═══ Listed entries

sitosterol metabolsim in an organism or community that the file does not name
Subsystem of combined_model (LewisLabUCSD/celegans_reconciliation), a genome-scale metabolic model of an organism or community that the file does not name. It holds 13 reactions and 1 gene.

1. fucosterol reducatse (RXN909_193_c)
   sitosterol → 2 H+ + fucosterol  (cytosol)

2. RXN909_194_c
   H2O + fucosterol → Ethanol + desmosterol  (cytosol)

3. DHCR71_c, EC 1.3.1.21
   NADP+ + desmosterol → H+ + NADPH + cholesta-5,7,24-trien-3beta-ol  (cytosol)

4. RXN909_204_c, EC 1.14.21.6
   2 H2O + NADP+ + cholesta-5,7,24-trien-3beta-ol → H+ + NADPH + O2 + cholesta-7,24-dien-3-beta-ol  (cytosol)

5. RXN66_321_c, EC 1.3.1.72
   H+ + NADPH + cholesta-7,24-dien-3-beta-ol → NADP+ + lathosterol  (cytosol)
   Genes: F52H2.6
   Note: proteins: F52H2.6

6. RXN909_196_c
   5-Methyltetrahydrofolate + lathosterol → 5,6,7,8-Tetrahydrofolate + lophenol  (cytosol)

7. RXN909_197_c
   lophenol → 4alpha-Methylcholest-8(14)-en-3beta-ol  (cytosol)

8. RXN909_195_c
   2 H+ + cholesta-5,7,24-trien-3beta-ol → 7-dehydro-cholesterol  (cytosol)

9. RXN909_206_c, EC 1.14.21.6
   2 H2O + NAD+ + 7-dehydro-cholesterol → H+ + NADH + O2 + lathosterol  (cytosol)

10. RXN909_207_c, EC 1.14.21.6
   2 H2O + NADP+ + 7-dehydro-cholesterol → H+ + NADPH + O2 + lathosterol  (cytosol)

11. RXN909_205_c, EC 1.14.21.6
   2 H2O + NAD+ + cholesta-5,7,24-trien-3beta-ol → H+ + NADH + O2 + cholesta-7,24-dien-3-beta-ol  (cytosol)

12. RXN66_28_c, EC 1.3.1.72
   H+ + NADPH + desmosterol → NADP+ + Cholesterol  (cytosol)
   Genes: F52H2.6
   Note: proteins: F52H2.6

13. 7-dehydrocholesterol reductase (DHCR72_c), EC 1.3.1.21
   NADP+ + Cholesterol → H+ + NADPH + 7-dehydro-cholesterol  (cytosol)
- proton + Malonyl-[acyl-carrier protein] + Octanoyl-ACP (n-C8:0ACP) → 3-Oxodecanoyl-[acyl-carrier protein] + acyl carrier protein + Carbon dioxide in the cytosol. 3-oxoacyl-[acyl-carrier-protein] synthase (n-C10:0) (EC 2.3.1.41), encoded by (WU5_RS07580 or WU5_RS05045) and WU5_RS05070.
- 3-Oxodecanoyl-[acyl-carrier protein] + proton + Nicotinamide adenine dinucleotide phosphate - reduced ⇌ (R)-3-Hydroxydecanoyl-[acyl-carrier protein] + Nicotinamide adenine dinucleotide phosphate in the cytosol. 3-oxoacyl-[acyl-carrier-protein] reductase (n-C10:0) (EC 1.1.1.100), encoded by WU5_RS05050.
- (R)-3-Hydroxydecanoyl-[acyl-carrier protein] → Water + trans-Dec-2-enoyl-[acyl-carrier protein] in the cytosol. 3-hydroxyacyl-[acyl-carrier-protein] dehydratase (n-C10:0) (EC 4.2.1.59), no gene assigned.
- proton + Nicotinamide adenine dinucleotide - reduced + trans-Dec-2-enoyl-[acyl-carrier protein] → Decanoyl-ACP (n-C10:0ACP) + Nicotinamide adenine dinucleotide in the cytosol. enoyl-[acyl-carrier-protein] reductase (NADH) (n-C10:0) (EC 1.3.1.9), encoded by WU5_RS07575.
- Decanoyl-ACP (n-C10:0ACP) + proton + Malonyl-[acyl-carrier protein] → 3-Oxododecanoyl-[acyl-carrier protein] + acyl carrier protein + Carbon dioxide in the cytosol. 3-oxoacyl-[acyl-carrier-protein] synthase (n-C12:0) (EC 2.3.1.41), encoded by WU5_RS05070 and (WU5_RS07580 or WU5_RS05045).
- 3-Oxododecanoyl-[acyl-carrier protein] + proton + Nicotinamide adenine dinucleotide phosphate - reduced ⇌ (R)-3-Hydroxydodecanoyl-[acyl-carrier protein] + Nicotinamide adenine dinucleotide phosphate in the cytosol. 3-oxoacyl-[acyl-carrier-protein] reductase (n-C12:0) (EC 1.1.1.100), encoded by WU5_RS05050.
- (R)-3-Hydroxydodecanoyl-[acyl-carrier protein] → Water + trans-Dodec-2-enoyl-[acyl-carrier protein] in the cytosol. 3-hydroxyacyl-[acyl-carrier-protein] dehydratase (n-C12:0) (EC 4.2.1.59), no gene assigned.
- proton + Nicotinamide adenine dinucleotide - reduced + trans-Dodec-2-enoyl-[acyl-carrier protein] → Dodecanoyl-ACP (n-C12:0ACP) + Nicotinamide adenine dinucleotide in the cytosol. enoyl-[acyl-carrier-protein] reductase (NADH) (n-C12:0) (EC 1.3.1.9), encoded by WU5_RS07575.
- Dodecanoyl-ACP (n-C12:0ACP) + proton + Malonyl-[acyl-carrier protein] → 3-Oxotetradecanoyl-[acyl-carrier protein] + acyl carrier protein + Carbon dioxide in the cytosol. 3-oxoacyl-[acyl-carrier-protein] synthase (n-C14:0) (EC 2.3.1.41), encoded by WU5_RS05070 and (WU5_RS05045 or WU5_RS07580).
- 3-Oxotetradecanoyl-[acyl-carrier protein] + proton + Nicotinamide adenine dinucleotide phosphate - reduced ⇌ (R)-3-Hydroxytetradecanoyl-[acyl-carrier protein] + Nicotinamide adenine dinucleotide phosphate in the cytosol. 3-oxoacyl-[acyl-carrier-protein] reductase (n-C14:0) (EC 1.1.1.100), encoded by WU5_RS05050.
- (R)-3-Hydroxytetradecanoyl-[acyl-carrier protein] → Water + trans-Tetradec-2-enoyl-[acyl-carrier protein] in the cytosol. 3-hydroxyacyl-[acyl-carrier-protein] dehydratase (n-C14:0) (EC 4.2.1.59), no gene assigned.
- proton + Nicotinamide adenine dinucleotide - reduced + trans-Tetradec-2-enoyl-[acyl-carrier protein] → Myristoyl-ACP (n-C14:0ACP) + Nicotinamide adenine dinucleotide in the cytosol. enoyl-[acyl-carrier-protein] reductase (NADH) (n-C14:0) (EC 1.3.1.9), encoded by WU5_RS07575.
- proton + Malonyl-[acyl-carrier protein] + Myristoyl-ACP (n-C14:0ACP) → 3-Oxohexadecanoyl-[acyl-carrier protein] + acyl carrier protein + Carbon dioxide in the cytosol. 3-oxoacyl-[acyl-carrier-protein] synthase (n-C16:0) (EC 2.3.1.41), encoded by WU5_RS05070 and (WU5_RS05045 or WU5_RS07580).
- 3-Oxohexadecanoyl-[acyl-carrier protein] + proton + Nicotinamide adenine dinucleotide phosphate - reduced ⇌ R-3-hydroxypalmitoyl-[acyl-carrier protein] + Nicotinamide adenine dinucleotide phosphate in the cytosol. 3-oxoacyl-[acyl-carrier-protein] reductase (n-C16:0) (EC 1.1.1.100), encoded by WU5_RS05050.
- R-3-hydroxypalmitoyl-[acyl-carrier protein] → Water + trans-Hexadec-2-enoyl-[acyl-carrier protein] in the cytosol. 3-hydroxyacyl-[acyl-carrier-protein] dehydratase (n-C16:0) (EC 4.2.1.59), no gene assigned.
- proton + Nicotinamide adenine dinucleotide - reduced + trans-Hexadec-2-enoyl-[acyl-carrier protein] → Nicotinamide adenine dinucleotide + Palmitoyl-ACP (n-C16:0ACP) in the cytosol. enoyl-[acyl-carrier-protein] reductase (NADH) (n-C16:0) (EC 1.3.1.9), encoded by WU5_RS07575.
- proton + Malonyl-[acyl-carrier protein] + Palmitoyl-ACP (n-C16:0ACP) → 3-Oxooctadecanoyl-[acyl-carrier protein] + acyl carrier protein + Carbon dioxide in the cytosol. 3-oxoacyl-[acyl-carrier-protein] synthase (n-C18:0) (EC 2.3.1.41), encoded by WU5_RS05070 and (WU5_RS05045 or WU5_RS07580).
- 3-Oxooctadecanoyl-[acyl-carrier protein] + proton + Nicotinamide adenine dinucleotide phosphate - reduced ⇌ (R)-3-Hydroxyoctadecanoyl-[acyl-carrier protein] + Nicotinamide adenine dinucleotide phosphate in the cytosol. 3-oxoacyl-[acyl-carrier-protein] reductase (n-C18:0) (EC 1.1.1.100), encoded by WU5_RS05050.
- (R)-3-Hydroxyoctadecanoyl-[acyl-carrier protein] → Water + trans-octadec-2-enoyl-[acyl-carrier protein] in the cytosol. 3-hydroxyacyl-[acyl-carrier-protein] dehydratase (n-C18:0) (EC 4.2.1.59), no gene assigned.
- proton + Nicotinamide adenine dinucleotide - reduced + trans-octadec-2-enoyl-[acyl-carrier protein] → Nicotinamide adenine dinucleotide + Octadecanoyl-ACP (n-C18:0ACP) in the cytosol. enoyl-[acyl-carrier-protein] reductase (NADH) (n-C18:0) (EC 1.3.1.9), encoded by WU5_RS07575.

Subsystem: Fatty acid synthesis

══════
═══ Listed entries

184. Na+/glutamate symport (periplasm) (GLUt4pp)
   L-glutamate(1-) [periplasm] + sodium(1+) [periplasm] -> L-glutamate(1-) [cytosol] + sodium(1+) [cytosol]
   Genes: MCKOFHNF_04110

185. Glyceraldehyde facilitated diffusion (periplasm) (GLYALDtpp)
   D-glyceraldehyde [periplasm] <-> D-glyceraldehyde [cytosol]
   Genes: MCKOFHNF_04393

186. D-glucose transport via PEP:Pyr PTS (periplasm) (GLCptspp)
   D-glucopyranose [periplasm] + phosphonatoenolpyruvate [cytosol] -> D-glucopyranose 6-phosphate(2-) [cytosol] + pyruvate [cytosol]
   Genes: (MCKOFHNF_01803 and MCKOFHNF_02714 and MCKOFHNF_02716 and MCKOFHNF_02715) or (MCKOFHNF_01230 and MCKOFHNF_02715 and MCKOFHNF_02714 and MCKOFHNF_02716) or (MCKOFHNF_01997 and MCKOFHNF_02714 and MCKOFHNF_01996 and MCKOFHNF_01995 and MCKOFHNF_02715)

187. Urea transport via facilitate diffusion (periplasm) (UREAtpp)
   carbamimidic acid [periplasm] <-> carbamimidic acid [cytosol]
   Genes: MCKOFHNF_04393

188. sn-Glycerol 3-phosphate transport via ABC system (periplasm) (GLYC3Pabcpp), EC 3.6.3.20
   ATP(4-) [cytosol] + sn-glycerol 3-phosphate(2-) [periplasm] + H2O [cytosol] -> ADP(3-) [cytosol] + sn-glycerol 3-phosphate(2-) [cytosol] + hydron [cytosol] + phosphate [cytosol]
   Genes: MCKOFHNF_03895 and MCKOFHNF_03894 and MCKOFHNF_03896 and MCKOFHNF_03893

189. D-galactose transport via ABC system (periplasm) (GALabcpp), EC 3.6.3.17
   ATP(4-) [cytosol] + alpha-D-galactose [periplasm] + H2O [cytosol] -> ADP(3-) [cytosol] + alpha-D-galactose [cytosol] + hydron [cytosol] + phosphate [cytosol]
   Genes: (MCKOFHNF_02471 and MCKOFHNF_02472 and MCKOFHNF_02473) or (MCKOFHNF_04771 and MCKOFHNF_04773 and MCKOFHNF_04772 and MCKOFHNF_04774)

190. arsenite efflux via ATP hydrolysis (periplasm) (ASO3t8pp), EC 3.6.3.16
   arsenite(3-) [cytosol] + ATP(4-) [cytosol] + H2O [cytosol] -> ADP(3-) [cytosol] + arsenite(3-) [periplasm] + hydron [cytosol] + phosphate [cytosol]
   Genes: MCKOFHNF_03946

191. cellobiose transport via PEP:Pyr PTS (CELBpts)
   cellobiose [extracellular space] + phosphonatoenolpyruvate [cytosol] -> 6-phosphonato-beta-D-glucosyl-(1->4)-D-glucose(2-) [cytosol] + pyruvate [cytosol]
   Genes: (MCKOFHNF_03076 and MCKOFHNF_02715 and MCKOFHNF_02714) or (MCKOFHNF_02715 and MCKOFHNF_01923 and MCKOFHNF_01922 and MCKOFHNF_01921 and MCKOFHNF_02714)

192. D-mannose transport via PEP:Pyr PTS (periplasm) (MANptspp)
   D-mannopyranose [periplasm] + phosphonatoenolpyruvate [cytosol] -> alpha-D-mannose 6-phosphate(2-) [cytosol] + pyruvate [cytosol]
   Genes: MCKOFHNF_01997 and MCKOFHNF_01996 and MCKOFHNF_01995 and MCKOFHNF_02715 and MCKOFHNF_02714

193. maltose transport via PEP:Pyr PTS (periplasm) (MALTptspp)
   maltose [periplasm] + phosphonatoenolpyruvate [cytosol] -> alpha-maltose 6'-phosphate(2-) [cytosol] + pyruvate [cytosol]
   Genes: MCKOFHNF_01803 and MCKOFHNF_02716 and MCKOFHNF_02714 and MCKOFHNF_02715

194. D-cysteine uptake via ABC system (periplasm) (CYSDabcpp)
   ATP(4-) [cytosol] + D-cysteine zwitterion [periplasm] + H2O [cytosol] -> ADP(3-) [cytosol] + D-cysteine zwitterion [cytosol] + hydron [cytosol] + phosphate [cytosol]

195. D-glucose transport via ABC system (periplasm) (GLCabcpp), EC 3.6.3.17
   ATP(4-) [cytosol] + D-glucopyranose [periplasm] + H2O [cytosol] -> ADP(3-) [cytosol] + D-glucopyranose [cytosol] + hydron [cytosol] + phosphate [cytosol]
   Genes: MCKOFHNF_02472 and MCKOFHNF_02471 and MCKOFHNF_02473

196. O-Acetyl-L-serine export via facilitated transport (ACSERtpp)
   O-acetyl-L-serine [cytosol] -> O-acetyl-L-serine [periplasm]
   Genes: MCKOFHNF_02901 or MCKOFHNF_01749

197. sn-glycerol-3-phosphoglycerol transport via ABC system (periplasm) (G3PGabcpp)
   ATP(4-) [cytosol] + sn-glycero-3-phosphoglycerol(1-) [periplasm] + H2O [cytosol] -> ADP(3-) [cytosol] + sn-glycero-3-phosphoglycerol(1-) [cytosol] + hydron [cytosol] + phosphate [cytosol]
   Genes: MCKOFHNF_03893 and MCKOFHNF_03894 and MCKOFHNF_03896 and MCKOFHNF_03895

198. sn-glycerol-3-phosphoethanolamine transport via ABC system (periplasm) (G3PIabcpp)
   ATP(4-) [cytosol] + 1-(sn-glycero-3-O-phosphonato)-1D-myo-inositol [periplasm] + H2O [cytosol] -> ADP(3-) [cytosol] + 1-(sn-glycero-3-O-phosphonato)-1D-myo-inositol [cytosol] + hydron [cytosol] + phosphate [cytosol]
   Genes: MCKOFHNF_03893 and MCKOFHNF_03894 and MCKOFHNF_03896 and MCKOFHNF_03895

══════

§ Problem requirements
Of all the entries above, retype exactly the lines from the line with "sitosterol metabolsim in" to the line with "9. RXN909_206_c, EC 1.14.21.6", both included, and no others.

§ The completed task
sitosterol metabolsim in an organism or community that the file does not name
Subsystem of combined_model (LewisLabUCSD/celegans_reconciliation), a genome-scale metabolic model of an organism or community that the file does not name. It holds 13 reactions and 1 gene.

1. fucosterol reducatse (RXN909_193_c)
   sitosterol → 2 H+ + fucosterol  (cytosol)

2. RXN909_194_c
   H2O + fucosterol → Ethanol + desmosterol  (cytosol)

3. DHCR71_c, EC 1.3.1.21
   NADP+ + desmosterol → H+ + NADPH + cholesta-5,7,24-trien-3beta-ol  (cytosol)

4. RXN909_204_c, EC 1.14.21.6
   2 H2O + NADP+ + cholesta-5,7,24-trien-3beta-ol → H+ + NADPH + O2 + cholesta-7,24-dien-3-beta-ol  (cytosol)

5. RXN66_321_c, EC 1.3.1.72
   H+ + NADPH + cholesta-7,24-dien-3-beta-ol → NADP+ + lathosterol  (cytosol)
   Genes: F52H2.6
   Note: proteins: F52H2.6

6. RXN909_196_c
   5-Methyltetrahydrofolate + lathosterol → 5,6,7,8-Tetrahydrofolate + lophenol  (cytosol)

7. RXN909_197_c
   lophenol → 4alpha-Methylcholest-8(14)-en-3beta-ol  (cytosol)

8. RXN909_195_c
   2 H+ + cholesta-5,7,24-trien-3beta-ol → 7-dehydro-cholesterol  (cytosol)

9. RXN909_206_c, EC 1.14.21.6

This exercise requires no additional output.